> Exercise requirements: Go through the records below line by line, counting those that contain the word "cytosol"; answer with the count only.

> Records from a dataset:
───
One subsystem of Gut microbiome atlas model msp_0044, a genome-scale metabolic model of Hungatella hathewayi 1 (metagenomic species pangenome msp_0044): 4 reactions.
The model file names no subsystems; reactions are grouped by the subsystem or pathway that their identifiers have in BiGG, VMH, KEGG or MetaCyc.

reaction | equation | compartment | EC | gene rule | PMID
Retinol:NAD+ oxidoreductase | NADH + H+ + Retinal => NAD + Retinol | cytosol | 1.1.1.105, 1.1.1.1 | - | -
retinol: NADP+ oxidoreductase | NADPH + H+ + Retinal => NADP + Retinol | cytosol | 1.1.1.-, 1.1.1.300 | - | -
11-cis-retinol: NADP+ oxidoreductase | NADPH + H+ + 11-cis-Retinal => NADP + 11-cis-Retinol | cytosol | 1.1.1.- | - | -
rxn11894 | NADP + 9-cis-Retinol <=> NADPH + H+ + 9-cis-Retinal | cytosol | 1.1.1.- | - | -

Subsystem: Retinol metabolism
───
> Exercise response: 4